I am a very talented person with a lot of potential that could, if harnessed properly, lead me to a career in television or radio one day, that’s the hope anyways. I understand that there is a lot that I am capable of learning, but the problem is that I’ve reached the limit of what I am capable of doing alone, and I am worn out.
As much as I love writing every day, and as much as I love creating the podcast, it is really expensive being a creator when you don’t have funding behind you to help push you forward.
It’s not just a matter of paying the bills – although those are starting to mount up with having to pay for my podcasting and website space, as well as pay for editing software, but more than that it’s the validation that what I am doing actually matters to people.
The fact that little to no money is coming through the door is not that big a deal right now, though I still haven’t been paid for my book because I haven’t sold enough copies yet, it’s the fact that I genuinely need the attention of others that bothers me.
I made a choice a long time ago to cut people out of my life when they no longer served my higher self. I am talking about people who deliberately set out to hurt me, or who lied to me, or who struck me down when I was already feeling low.

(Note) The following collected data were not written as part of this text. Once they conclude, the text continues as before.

Genes (22): TMEM100, DNAJC9, CFAP70, NRG1, DOCK10, STK10, P4HA1, USP8, ZFAT, ADAMTSL1, ZNRF3, USP54, FAM149B1, SMAD2, NUDT13, UBTD2, ECD, FLACC1, PPP3CB, DUSP1, ANXA7, EML1
Column: gni-12-181-s004.pdf-7-TMEM66
Caption: between genes involved in each disease (Fig. 4). For a detailed list, see the **Supplementary Table 4**  Supplementary Table 4Target gene assignment using enhancer-target gene map

Genes (13): RNF150, HMGCLL1, ARHGEF25, PDS5A, NIBAN1, GLI1, BMP5, R3HDM2, METTL1, NOAZFP, MCF2L, HCRTR2, TSFM
Column: gni-12-181-s004.pdf-8-HMGCLL1
Caption: between genes involved in each disease (Fig. 4). For a detailed list, see the **Supplementary Table 4**  Supplementary Table 4Target gene assignment using enhancer-target gene map

Genes (9): JAKMIP2, TRHR, PLA2G7, SYBU, PKHD1L1, ADAMTSL1, RFPL2, HSD17B2, ENY2
Column: gni-12-181-s004.pdf-8-ADAMTSL1
Caption: between genes involved in each disease (Fig. 4). For a detailed list, see the **Supplementary Table 4**  Supplementary Table 4Target gene assignment using enhancer-target gene map

Genes (15): MIOS, GBP4, GRM8, FLT4, SMYD2, GBP7, ITGB6, SH3TC2, BTNL8, PDS5A, LRRC3B, DNAH14, GBP2, PTPN14, CACNA2D1
Column: gni-12-181-s004.pdf-9-RNF150
Caption: between genes involved in each disease (Fig. 4). For a detailed list, see the **Supplementary Table 4**  Supplementary Table 4Target gene assignment using enhancer-target gene map

Genes (26): PELO, PKHD1L1, TRHR, CFAP70, DNAJC9, SYBU, FAM149B1, OR10G8, ANXA7, PPP3CB, TMEM106B, MCTP2, OR10A3, ECD, OR8B12, OR10G9, P4HA1, ENY2, CASP5, ITGA1, NUDT13, AQP11, KRTAP15-1, HBP1, USP54, SOX5
Column: gni-12-181-s004.pdf-9-PLA2G7
Caption: between genes involved in each disease (Fig. 4). For a detailed list, see the **Supplementary Table 4**  Supplementary Table 4Target gene assignment using enhancer-target gene map

Genes (12): ATP1A1, COL28A1, NDUFAB1, CHST10, CYP2R1, TBC1D4, AFF3, EARS2, UCHL3, INSC, COMMD6, GGA2
Column: gni-12-181-s004.pdf-10-MIOS
Caption: between genes involved in each disease (Fig. 4). For a detailed list, see the **Supplementary Table 4**  Supplementary Table 4Target gene assignment using enhancer-target gene map

Genes (9): EEF1A1, L3MBTL4, VPS39, HBP1, SGCD, COG5, TTR, TMEM87A, HAVCR1
Column: gni-12-181-s004.pdf-10-COG5
Caption: between genes involved in each disease (Fig. 4). For a detailed list, see the **Supplementary Table 4**  Supplementary Table 4Target gene assignment using enhancer-target gene map

Genes (15): HTRA2, ARHGAP15, AUP1, PDS5A, ACTR3, BMP5, HMGCLL1, DOK1, QTMAN, USP34, M1AP, HCRTR2, SEMA4F, LOXL3, CACNA2D1
Column: gni-12-181-s004.pdf-11-CYP2R1
Caption: between genes involved in each disease (Fig. 4). For a detailed list, see the **Supplementary Table 4**  Supplementary Table 4Target gene assignment using enhancer-target gene map

Genes (18): USP54, LAPTM4B, ANXA7, PKHD1L1, ECPAS, DCSTAMP, DROSHA, PPP3CB, DNAJC9, FAM135B, FAM149B1, NUDT13, SYBU, TRHR, ECD, CFAP70, P4HA1, ADAMTSL1
Column: gni-12-181-s004.pdf-11-VPS39
Caption: between genes involved in each disease (Fig. 4). For a detailed list, see the **Supplementary Table 4**  Supplementary Table 4Target gene assignment using enhancer-target gene map

Genes (21): R3HDM2, NELL1, RNF144A, ZNF638, BMP5, OR5M3, MTFR2, GAS2, ARHGEF25, OR5M9, TSFM, OR5M8, PDE4B, HCRTR2, METTL1, SIK3, P2RX3, GLI1, HMGCLL1, SLAIN1, TTC32
Column: gni-12-181-s004.pdf-12-HCRTR2
Caption: between genes involved in each disease (Fig. 4). For a detailed list, see the **Supplementary Table 4**  Supplementary Table 4Target gene assignment using enhancer-target gene map

Genes (19): LIG3, ANG, GDI2, RNASE6, HSD17B2, RNASE4, CERS4, SFXN5, TPPP2, IL2RA, SAMD4A, RFFL, ADAMTSL1, DAW1, RNASE11, RAB31, TTR, PFKFB3, IL15RA
Column: gni-12-181-s004.pdf-12-ADAMTSL1
Caption: between genes involved in each disease (Fig. 4). For a detailed list, see the **Supplementary Table 4**  Supplementary Table 4Target gene assignment using enhancer-target gene map

Genes (15): KALRN, TPD52L1, IKZF4, SLC9A9, FXR1, RNF144A, ITIH5, AFF3, RPS26, SUOX, OR5H2, OR5H6, COL28A1, CDK2, MIOS
Column: gni-12-181-s004.pdf-13-RNF144A
Caption: between genes involved in each disease (Fig. 4). For a detailed list, see the **Supplementary Table 4**  Supplementary Table 4Target gene assignment using enhancer-target gene map

Genes (31): RNASE6, FAM149B1, ANXA7, EEF1A1, PPP3CB, GFAP, DNAJC9, COG5, TECPR1, GUCY1A2, RNASE4, NUP50, CFAP70, HBP1, NECAB3, EFTUD2, ECD, P4HA1, TPPP2, FAM187A, RNASE11, ANG, DNAAF19, ARNT2, USP54, NUDT13, SLC35F2, CD2AP, VEZT, ITCH, BRI3
Column: gni-12-181-s004.pdf-13-TPPP2
Caption: between genes involved in each disease (Fig. 4). For a detailed list, see the **Supplementary Table 4**  Supplementary Table 4Target gene assignment using enhancer-target gene map

Genes (12): NIPAL3, KHDC1L, CHST10, BMP5, CD109, EEF1A1, STPG1, SLC17A5, HMGCLL1, HCRTR2, CGAS, AFF3
Column: gni-12-181-s004.pdf-14-CHST10
Caption: between genes involved in each disease (Fig. 4). For a detailed list, see the **Supplementary Table 4**  Supplementary Table 4Target gene assignment using enhancer-target gene map

Genes (5): CFDP1, HMGCLL1, BMP5, AK5, HCRTR2
Column: gni-12-181-s004.pdf-15-HCRTR2
Caption: between genes involved in each disease (Fig. 4). For a detailed list, see the **Supplementary Table 4**  Supplementary Table 4Target gene assignment using enhancer-target gene map

Genes (11): STRADA, CSH2, ADAMTSL1, GH2, PSMC5, ZNF334, SMARCD2, CCDC47, FTSJ3, LIMD2, DDX42
Column: gni-12-181-s004.pdf-15-ADAMTSL1
Caption: between genes involved in each disease (Fig. 4). For a detailed list, see the **Supplementary Table 4**  Supplementary Table 4Target gene assignment using enhancer-target gene map

Genes (9): CSH2, GH2, PSMC5, SMARCD2, CCDC47, DDX42, LIMD2, FTSJ3, STRADA
Column: gni-12-181-s004.pdf-16-GH2; gni-12-181-s004.pdf-20-CSH2; gni-12-181-s004.pdf-22-PSMC5; gni-12-181-s004.pdf-23-DDX42; gni-12-181-s004.pdf-24-FTSJ3; and 8 more
Caption: between genes involved in each disease (Fig. 4). For a detailed list, see the **Supplementary Table 4**  Supplementary Table 4Target gene assignment using enhancer-target gene map

Genes (17): GREM1, ATG3, AQP9, SGIP1, VRK2, DHCR24, BTLA, CD200, ABHD10, FOS, CFDP1, CD200R1L, SLC35A5, TMEM170A, ABI3BP, PGGT1B, KYNU
Column: gni-12-181-s004.pdf-17-CFDP1
Caption: between genes involved in each disease (Fig. 4). For a detailed list, see the **Supplementary Table 4**  Supplementary Table 4Target gene assignment using enhancer-target gene map

Genes (21): FTSJ3, FLACC1, VASH2, TTC17, MIA3, FAM177B, WASF3, PLCB1, CSH2, RPS6KC1, SMARCD2, GH2, CCDC47, STRADA, TDRP, MKKS, CDH26, PHACTR3, DDX42, PSMC5, LIMD2
Column: gni-12-181-s004.pdf-17-LIMD2
Caption: between genes involved in each disease (Fig. 4). For a detailed list, see the **Supplementary Table 4**  Supplementary Table 4Target gene assignment using enhancer-target gene map

Genes (10): PARD3, TNS1, GBP2, GBP7, RIMBP2, GBP4, ADGRD1, VIPR1, CUL2, KCNN2
Column: gni-12-181-s004.pdf-18-CALB1
Caption: between genes involved in each disease (Fig. 4). For a detailed list, see the **Supplementary Table 4**  Supplementary Table 4Target gene assignment using enhancer-target gene map

Genes (18): NUDT13, KRTAP19-1, PPP3CB, DNAJC9, MORC3, KRTAP15-1, P4HA1, BCR, CFAP70, KRTAP19-4, ARMH4, ANXA7, BABAM1, KRTAP19-2, FAM149B1, USP54, ECD, TTC3
Column: gni-12-181-s004.pdf-18-ITSN1
Caption: between genes involved in each disease (Fig. 4). For a detailed list, see the **Supplementary Table 4**  Supplementary Table 4Target gene assignment using enhancer-target gene map

Genes (20): SRPRB, PRDM5, PPP1R10, PDK1, STEAP2, PARP8, IRAG1, TPD52, OR5H6, CADPS2, CFDP1, OR5H2, TTC32, SEMA3E, LCP2, RCN1, HAAO, ERICH1, ADAD2, TJP1
Column: gni-12-181-s004.pdf-19-KB-1507C5_2
Caption: between genes involved in each disease (Fig. 4). For a detailed list, see the **Supplementary Table 4**  Supplementary Table 4Target gene assignment using enhancer-target gene map

Genes (40): TTR, VGLL3, SYMPK, DMWD, STRADA, DYRK4, MACROH2A1, TLE4, MSL1, PSMC5, ZNF160, SSTR3, CD2AP, RSPH6A, USP54, CFAP70, MRGPRD, RCBTB1, DDX42, PDXK, P4HA1, CSH2, LIMD2, ANAPC5, ZNF133, SMARCD2, CCDC47, LAMA2, PPP6R3, FTSJ3, ECD, PPP3CB, C1QTNF6, ANXA7, CTU1, GH2, KIF2B, TIFAB, DMPK, TGFBI
Column: gni-12-181-s004.pdf-19-NUDT13
Caption: between genes involved in each disease (Fig. 4). For a detailed list, see the **Supplementary Table 4**  Supplementary Table 4Target gene assignment using enhancer-target gene map

Genes (10): FTSJ3, SMARCD2, LIMD2, GH2, CCDC47, CSH2, PSMC5, CMAS, DDX42, STRADA
Column: gni-12-181-s004.pdf-21-PSMC5
Caption: between genes involved in each disease (Fig. 4). For a detailed list, see the **Supplementary Table 4**  Supplementary Table 4Target gene assignment using enhancer-target gene map

Genes (11): CCDC47, PLSCR1, STRADA, CSH2, LIMD2, PSMC5, GH2, DDX42, SMARCD2, FTSJ3, MTUS2
Column: gni-12-181-s004.pdf-25-DDX42
Caption: between genes involved in each disease (Fig. 4). For a detailed list, see the **Supplementary Table 4**  Supplementary Table 4Target gene assignment using enhancer-target gene map

Genes (10): GBP2, ZFHX4, FNIP1, ACSL6, LCP2, KLF12, GBP7, RAPGEF6, ATP1A1, CDC42SE2
Column: gni-12-181-s004.pdf-26-ZFHX4
Caption: between genes involved in each disease (Fig. 4). For a detailed list, see the **Supplementary Table 4**  Supplementary Table 4Target gene assignment using enhancer-target gene map

Genes (12): HSPA13, RBM11, SAMSN1, HAVCR1, SGCD, TNFRSF6B, LAMA2, KRTAP19-1, EXOSC2, KRTAP19-4, KRTAP19-2, KRTAP15-1
Column: gni-12-181-s004.pdf-26-RTEL1
Caption: between genes involved in each disease (Fig. 4). For a detailed list, see the **Supplementary Table 4**  Supplementary Table 4Target gene assignment using enhancer-target gene map

Genes (6): GBP7, LRP1B, GBP2, SGIP1, GBP4, PDS5A
Column: gni-12-181-s004.pdf-27-GBP2
Caption: between genes involved in each disease (Fig. 4). For a detailed list, see the **Supplementary Table 4**  Supplementary Table 4Target gene assignment using enhancer-target gene map

Genes (11): HUNK, ENY2, KRTAP15-1, KRTAP19-1, SYBU, KRTAP19-2, RPS6KC1, VASH2, KRTAP19-4, PKHD1L1, TRHR
Column: gni-12-181-s004.pdf-27-KRTAP19-1
Caption: between genes involved in each disease (Fig. 4). For a detailed list, see the **Supplementary Table 4**  Supplementary Table 4Target gene assignment using enhancer-target gene map

Genes (23): CHRAC1, LDB2, BRINP3, RNF216, PTPRK, KCTD8, PRKRA, LMX1A, RCN1, FAM114A1, SGIP1, PLCE1, HADHA, OLFM1, NT5DC1, UXS1, OSBPL6, ZKSCAN8, TTN, ZSCAN16, WDR19, GAREM2, OR52H1
Column: gni-12-181-s004.pdf-28-HADHB
Caption: between genes involved in each disease (Fig. 4). For a detailed list, see the **Supplementary Table 4**  Supplementary Table 4Target gene assignment using enhancer-target gene map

Those kinds of people that take rather than give, so I’ve been alone for a long time, and while I am not lonely persay, I am starting to wonder about my choices and whether or not I’ve made the right ones.
Quitting my job four or five years ago was absolutely the best decision that I could have made for myself, but I am starting to wonder if perhaps I should have just gone back to school or gotten another nine to five job working in addictions.
Then I remember that I was fucking miserable doing that job, because I was literally surrounded by death every single day. For every person that we saved or helped teach to save themselves I should say, three or four more other people died due to drug addiction, homelessness, and poverty.
I am in a far better head space than I was five years ago, but I am also incredibly stressed about the fact that I worry every night about my future. Because so much of my childhood, teens, and early twenties were about sexual assault and rape, it’s hard for me to believe that I am never going to be sexually assaulted again.
I worry about this deeply every day, it is a profound fear, and is the single most reason that I have no interest in getting into a relationship or dating right now. I am scared, and while no one in the world who knows my full history would blame me, I worry that this fear is never going to go away.
I worry that I am going to be too afraid to move on, and I genuinely think that this is where the depression comes from.
This fear has caused a serious lack of zest for life, I think part of it is knowing that I can’t afford to “escape” my current situation. Monetarily and emotionally, I just have no where to go that doesn’t remind me of some sort of tragic or horrible event in my life.
I feel stuck.
That’s precisely what it is, I know that every day of my life is different, but the days just aren’t different enough to keep me interested. I am starting to feel like I am living in a Groundhog day like film set, and nothing is changing and I just don’t have the energy to make the changes that I need to make, to break the cycle.
I am too fucking tired.
I feel like there are leaches all over my body, sucking out the air from my lungs, and the spirit from my soul every day. Tiny metaphysical leaches that are taking every ounce of positive energy that I have, and feeding their own malicious intents as they work together to destroy me.
I’m that kind of depressed, and I don’t know what to do about it.